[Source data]
Start of Block

# Differentially Expressed Genes In ESC Vs iPSCs GSE85347

Organism: Homo sapiens
Source: Enrichr library HDSigDB Human 2021
Set type: gene signatures collected for Huntington's disease research
Resource: https://www.hdinhd.org/

Genes (1200):
AAK1, ABAT, ABCA3, ABCB8, ABCF2, ABCF2-H2BK1, ABHD11, ACADSB, ACBD4, ACOXL, ACSF3, ACSM1, ADAM19, ADAM22, ADAM23, ADAM5, ADAMTS1, ADAMTS13, ADAMTS17, ADAMTS8, ADAMTSL1, ADAP2, ADARB1, ADGRA2, ADGRB1,
ADGRB2, ADGRG2, ADGRL3, ADPRHL1, ADRB2, AEBP1, AFAP1L2, AGAP1, AGAP3, AGBL4, AHNAK, AIG1, AKAP5, AKR1B10, AKR1B15, ALDH5A1, ALDH6A1, ALKAL2, ALOX5AP, ALX1, AMY1A, AMY1B, AMY1C, AMY2A, AMY2B,
ANAPC16, ANGPT1, ANGPTL2, ANKLE1, ANKRD2, ANKRD33B, ANKRD39, ANKRD54, ANKS6, ANO10, ANO2, ANP32A, ANP32CP, ANTXR2, ANXA2, ANXA2P2, ANXA3, ANXA6, AP3M2, APBA1, APELA, APOB, AQP3, ARFGEF3, ARHGAP21,
ARHGAP23, ARHGEF9, ARMC3, ARMCX2, ARMCX3, ARMCX6, ARPIN, ARRDC4, ASAP2, ASXL1, ATAD2, ATF7IP, ATF7IP2, ATMIN, ATP1B1, ATP2A3, ATP2B4, ATP6V0D1, ATP6V0E1, ATR, AUTS2, AXIN2, AXL, B2M, B3GNT9,
BAG2, BAHD1, BAIAP2, BAIAP2L1, BBS2, BBS5, BCAR1, BCL2, BCOR, BEX1, BEX2, BFSP1, BICDL1, BICDL2, BICRAL, BMP2, BNC2, BNIP3, BRI3BP, BSND, BST1, BZW1, C1S, C2CD3, C2CD4B,
CA2, CA8, CAB39L, CABP7, CACNA1E, CACNA1G, CACNA2D2, CACNB2, CADM1, CALCR, CALD1, CALHM1, CALHM4, CALHM6, CALN1, CAMK2D, CAND2, CAPN15, CASP9, CASQ1, CAT, CAV1, CAV2, CBX1, CBX5,
CCDC126, CCDC149, CCDC170, CCDC171, CCDC192, CCDC28B, CCDC30, CCDC40, CCDC47, CCDC85B, CCL18, CCL3, CCL3L1, CCL3L3, CCN4, CCND1, CCND2, CCR10, CD151, CD248, CD34, CD69, CD70, CD8A, CD8B,
CD8B2, CDC14B, CDC14C, CDC42EP1, CDC42EP4, CDH10, CDH11, CDH15, CDH18, CDIP1, CDK18, CDK8, CDK9, CDX2, CELF4, CEPT1, CES2, CFAP20DC, CFAP43, CGB1, CGB2, CGB3, CGB5, CGB7, CGB8,
CGGBP1, CGREF1, CHASERR, CHD6, CHIC2, CHMP6, CITED1, CLDN3, CLGN, CLMN, CLSTN2, CMTM7, CMTR1, CNGA1, CNOT12, CNTN1, CNTNAP2, COL12A1, COL18A1, COL4A5, COL8A1, COL9A3, COLGALT1, COMMD2, COPG2,
CORO2B, CORO6, COX7A1, CPEB4, CPNE8, CPXM1, CR1, CR1L, CRHBP, CRYL1, CSF1, CSPG5, CST6, CSTF2, CTAGE1, CTAGE15, CTAGE4, CTAGE6, CTAGE8, CTAGE9, CTBP1, CTRL, CTSC, CTSO, CUEDC1,
CUL7, CUL9, CUX2, CXCL14, CYB5D2, CYBB, CYBRD1, CYP1B1, CYP27A1, DAAM2, DAB2, DACT1, DACT2, DAP, DBX1, DCAF5, DCAKD, DCP1B, DCX, DDR2, DDX17, DDX60, DENND3, DERA, DHRS4,
DHRS4L1, DHRS4L2, DIAPH3, DIO2, DIO3, DLK2, DLX2, DMD, DNAAF19, DNAI4, DNAJB13, DNAJC21, DNAJC3, DNAJC6, DNASE1L1, DNER, DNM3, DOCK11, DOCK6, DOK1, DPP10, DPYSL5, DTNA, DTX4, DUSP26,
DUSP7, DYNC2I1, DYNLT1, DYNLT2B, EBF1, EBF4, EDN1, EDN2, EEA1, EFHC2, EFR3B, EGLN3, EGR4, EHBP1L1, EIF2A, EIF4E2, ELAC1, ELOB, ELP6, EMC1, EMG1, EMILIN2, EMP3, EMX2, ENC1,
ENO2, EPAS1, EPB41L3, EPHA4, EPHB6, ERAP1, ERICH2, ERLIN2, ERRFI1, ESRP1, ESYT2, EVC, EXOC4, EXT1, EZR, FABP5, FABP5P3, FADS3, FAHD2A, FAHD2B, FAM120C, FAM161B, FAM168B, FAM20A, FAM228B,
FAM241A, FAM3B, FAM43A, FAM53C, FAM89A, FANCB, FARP1, FASTK, FBLN5, FBXL7, FBXO24, FBXO4, FBXO41, FBXW4, FBXW8, FCHO2, FCRL3, FCRL5, FEZ1, FEZ2, FEZF1, FGF11, FGF2, FGFR3, FIGNL2,
FILIP1, FJX1, FKBP11, FKTN, FLNC, FLT1, FMOD, FNDC11, FOXG1, FOXN2, FOXO1, FOXO4, FRMD4A, FUCA1, FUT4, FUT8, GADD45A, GADD45G, GAK, GALNT9, GAS1, GATA3, GC, GCC2, GCNT4,
GDF11, GDNF, GDPD5, GEMIN5, GEMIN6, GGACT, GGT7, GHRL, GIMAP4, GJB3, GJC1, GLP1R, GLUL, GNAI1, GNAO1, GNAS, GNG11, GNPTAB, GNS, GOLGB1, GORASP1, GP1BB, GPATCH4, GPR137C, GPR162,
GPR19, GPR39, GPR6, GPRC5A, GRAMD2B, GRHL3, GRIK5, GRINA, GRM8, GSAP, GUCA1A, GUCA1ANB-GUCA1A, GUCA1B, GZF1, H2AC4, H2AC8, HAGH, HAND1, HAPLN1, HBA1, HBA2, HBEGF, HCST, HDAC10, HDHD2,
HEATR5A, HEPH, HK1, HLA-DQB1, HLA-DQB2, HMGA2, HNF4G, HNRNPU, HOXA2, HOXA5, HOXC8, HP, HPCA, HPDL, HPR, HPS1, HSD17B14, HSPB2, HTATSF1, HTR1D, IDH3B, IFFO2, IFIH1, IFITM1, IFITM2,
IFITM3, IFRD1, IGF2, IGFBP4, IGFBP6, IGSF1, IGSF11, IL17C, IL36A, IL4R, IL6, IL6R, IL6ST, INHBB, INTS6L, INVS, IP6K2, IQSEC2, IQSEC3, IRX5, ITGA1, ITGB1BP1, ITPKB, ITSN1, IVD,
JAKMIP2, JAML, JDP2, JMJD7, JMJD7-PLA2G4B, JOSD1, KANK1, KAT14, KATNA1, KCNC3, KCNE1, KCNE3, KCNH5, KCNK12, KCNQ2, KCNV1, KCTD12, KHDRBS2, KIAA0319L, KIAA1614, KIF12, KIF24, KIF26B, KIFC3, KITLG,
KIZ, KLHDC9, KLHL41, KLHL5, KLK1, KLK11, KLKB1, KMT5A, KMT5C, KNTC1, KPNA1, KRCC1, KRT83, KRTAP3-1, KRTAP3-3, KRTAP9-2, KRTAP9-3, KRTAP9-4, KRTAP9-6, KRTAP9-7, KRTAP9-8, KRTAP9-9, L3MBTL1, L3MBTL4, LAD1,
LAMA1, LAMA3, LAMB1, LDB2, LEAP2, LEFTY2, LGALS1, LGR4, LHB, LHFPL3, LHPP, LHX4, LIG4, LIMCH1, LIN7A, LINGO2, LINGO3, LIPI, LIX1L, LMBR1, LPAR3, LPL, LRFN1, LRFN5, LRP10,
LRP2, LRP5, LRRC14, LRRC24, LRRC4B, LRRC4C, LRRC66, LRRC75B, LRRFIP1, LRRFIP2, LRRN2, LRRTM1, LSAMP, LSM8, LTF, LY6E, LYG1, LYN, LYRM4, LYSMD4, LZTS1, MACROH2A2, MAEL, MAGED2, MAGI1,
MAMDC2, MAP1LC3A, MAP2, MAP3K15, MAP3K8, MAP3K9, MAP7, MAP7D3, MAPK4, MARCHF11, MAT2A, MB, MBNL1, MBNL2, ME1, MECOM, MECP2, MEF2D, MEGF8, MEIS1, MEMO1, MGAT4C, MIA2, MIAT, MIGA1,
MIR100HG, MLLT10, MLLT6, MME, MOB3C, MORN3, MOSPD2, MPDU1, MRC2, MRGPRF, MROH7, MRPL2, MRPL30, MRPL46, MSANTD3, MSI2, MSMP, MSRB2, MT1X, MT2A, MTA1, MTARC1, MTERF1, MTHFS, MTMR1,
MTRNR2L1, MTRNR2L10, MTRNR2L11, MTRNR2L13, MTRNR2L2, MTRNR2L3, MTRNR2L4, MTRNR2L5, MTRNR2L7, MXRA7, MYADM, MYB, MYH2, MYH7B, MYL10, MYLK2, MYO15B, MYOCD, MYOF, MYOM2, MZB1, NAAA, NAALADL1, NABP1, NANOS1,
NAT1, NAT2, NCEH1, NDEL1, NEBL, NEDD9, NEIL1, NEK6, NEK9, NEUROG1, NF1, NF2, NFASC, NFATC4, NFIB, NFIX, NFKB2, NFKBIB, NID2, NIFK, NIPSNAP1, NLGN2, NLRX1, NMRK1, NOCT,
NOL4, NOP16, NOVA2, NPHP1, NPPC, NPTX1, NPW, NQO1, NQO2, NR1D1, NR1I2, NR2F2, NR4A2, NR5A2, NRCAM, NREP, NRK, NRP1, NT5C2, NT5M, NTNG1, NTNG2, NTSR2, NUAK1, NUTM1,
OGDH, OLFM1, OPCML, OR52N2, OR8B8, ORMDL1, OSBPL8, OSGIN1, OSMR, OTULINL, OTX2, P2RX4, P3H3, P4HTM, PABIR3, PADI1, PADI2, PALM2AKAP2, PAQR8, PARP8, PARPBP, PATL2, PBX1, PCBP3, PCBP4,
PCDH1, PCDH11X, PCDH11Y, PCDH18, PCDH19, PCDH9, PCDHA4, PCDHB10, PCDHB4, PCDHB9, PCLO, PCOLCE, PCP4, PCSK9, PDCD1LG2, PDE4D, PDE4DIP, PDE6G, PDGFA, PDGFRA, PDHB, PDIA2, PDK1, PDLIM2, PDLIM5,
PDP1, PDZK1IP1, PEA15, PEAK1, PENK, PET117, PEX11G, PEX13, PGAM2, PGS1, PHLDB3, PHYKPL, PIGH, PIGQ, PIMREG, PIPOX, PITPNM3, PKIB, PKP2, PLA2G2C, PLA2G4B, PLA2G7, PLAA, PLAUR, PLCL2,
PLEKHA1, PLK2, PLK3, PLP2, PLRG1, PLXNA3, PLXND1, PMP22, PMS2, PNKD, PNPLA8, POGZ, POLI, POLR1E, POPDC2, PPAT, PPIP5K1, PPM1N, PPP1R17, PPP1R1A, PPP1R21, PPP3CA, PPP3R1, PRAF2, PRDM13,
PRDM14, PREX2, PRICKLE1, PRICKLE4, PRKCB, PRKCQ, PROS1, PROSER2, PROX1, PRR3, PRRG4, PRRT3, PSAT1, PSKH1, PTCH1, PTGR1, PTK2B, PTP4A3, PTPN14, PTPN18, PTX3, PVT1, PXYLP1, PYGO2, R3HDM2,
RAB11FIP1, RAB12, RAB17, RAB20, RAB34, RABGAP1L, RAC2, RAD51C, RAI1, RAI2, RANGAP1, RAP1A, RAPGEF3, RARB, RASA4, RASA4B, RASGEF1B, RASIP1, RASL11A, RBL2, RBM20, RBM3, RCAN2, RCL1, RCN3,
RELA, RER1, RERG, RFC3, RFK, RFTN1, RFX1, RGL3, RGS5, RHBDL3, RHOC, RHOJ, RHPN1, RIIAD1, RIT2, RNASET2, RNF112, RNF141, RNF19B, RNF213, RNPEPL1, ROBO1, RORA, RPS3A, RPS6KA2,
RPS6KA4, RSPO4, RTKN2, RTN1, RTN4RL1, RUBCNL, RUNX1, RUNX1T1, RUNX2, RUSF1, RWDD2B, S100A3, S100A4, S100A6, S100Z, SAMD13, SAMD3, SAMD4A, SAMD7, SAMHD1, SAP18, SAP30, SAT1, SAXO6, SBSPON,
SCAF4, SCAPER, SCMH1, SCN4B, SCN8A, SDC2, SDC3, SDCCAG8, SDHAF4, SEC22B, SEC31B, SELENOI, SELENOP, SEMA3D, SEMA5A, SEMA5B, SEMA7A, SEPTIN5, SERINC2, SERINC5, SERPINE2, SETBP1, SFRP2, SFXN5, SGO1,
SGSM1, SH3KBP1, SH3PXD2A, SHB, SHC2, SHISA3, SHISA9, SHISAL2A, SHLD1, SHOX2, SLC12A7, SLC17A5, SLC22A2, SLC22A4, SLC24A4, SLC25A15, SLC25A23, SLC25A40, SLC30A10, SLC35A3, SLC35B3, SLC38A6, SLC39A11, SLC39A8, SLC3A2,
SLC44A1, SLC7A5, SLC7A7, SLC7A8, SLCO1B1, SLCO1B3, SLCO1B7, SLCO4A1, SLMAP, SMCHD1, SMG1, SMIM14, SMIM19, SMIM23, SMOX, SMUG1, SNORD33, SNX12, SNX24, SNX30, SOBP, SOCS1, SOD2, SOX15, SOX21-AS1,
SOX3, SP140, SP140L, SP2, SPATA45, SPDYE4, SPECC1L, SPIN4, SPTBN4, SRGAP2, SSBP2, SSC4D, SST, SSUH2, ST3GAL1, ST3GAL3, ST3GAL6, ST8SIA3, STAC, STAMBPL1, STIM2, STING1, STK11IP, STK39, STMN4,
STOM, STON1, STON1-GTF2A1L, STPG1, STRADA, SULT1A1, SULT1A2, SULT1A3, SULT1A4, SUSD1, SUSD6, SVOPL, SYT3, SYTL4, TAC4, TAFA2, TAGLN2, TBC1D5, TBC1D9B, TBX2, TBX3, TCL1A, TCL1B, TDRD1, TDRD7,
TEAD4, TEK, TENM2, TENT5A, TERF1, TESC, TEX14, TEX30, TFDP1, TFDP2, TFDP3, TFEB, TFF3, THAP2, THG1L, TIMP3, TIMP4, TJP2, TLCD3A, TLE4, TLN1, TM4SF1, TM7SF2, TMED5, TMEM116,
TMEM121B, TMEM14B, TMEM14C, TMEM14DP, TMEM14EP, TMEM163, TMEM175, TMEM201, TMEM213, TMEM229A, TMEM234, TMEM235, TMEM86A, TMEM91, TMLHE, TMOD2, TMPRSS2, TNFAIP2, TNFAIP6, TNFRSF10A, TNFRSF10B, TNFRSF10C, TNFRSF10D, TNFRSF11B, TNFRSF8,
TNIK, TNNC1, TNNI2, TNNT2, TNRC18, TNS2, TOM1L1, TOX2, TOX3, TPCN2, TPM1, TRADD, TRAF1, TRAPPC13, TRAPPC6A, TRAPPC9, TRDN, TRIM37, TRIM38, TRIQK, TRMT2B, TRPM4, TSPAN10, TST, TTBK1,
TTC12, TTC17, TTC23, TTC32, TTC39C, TTLL11, TTLL7, TTYH1, TUBA4A, TWIST1, UBA52, UBAP2L, UBE2E3, UBOX5, UBXN10, ULK2, UPF3A, URAHP, UROS, USHBP1, USP49, UTRN, VARS2, VIM, VMA21,
VPS26C, VPS37A, VPS37B, VPS8, VSNL1, VSX2, VWA3B, VWA8, VWCE, WDR25, WFDC21P, WIPF1, WLS, WNT11, WNT2B, WNT3A, WWTR1, XKR7, XXYLT1, YIF1B, YPEL1, ZBTB20, ZBTB4, ZC3H12B, ZC3H12C,
ZCCHC12, ZCCHC18, ZCCHC7, ZDHHC14, ZDHHC24, ZDHHC3, ZEB1, ZEB2, ZFP14, ZFP64, ZIC5, ZMAT1, ZMYM5, ZNF266, ZNF277, ZNF322, ZNF394, ZNF398, ZNF561, ZNF562, ZNF606, ZNF667, ZNF709, ZRANB3, ZSWIM8

Study: GSE85347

End of Block

> TRY IT: Your job is to return all lines above that hold the word "Genes".

> TASK RESPONSE:
# Differentially Expressed Genes In ESC Vs iPSCs GSE85347
Genes (1200):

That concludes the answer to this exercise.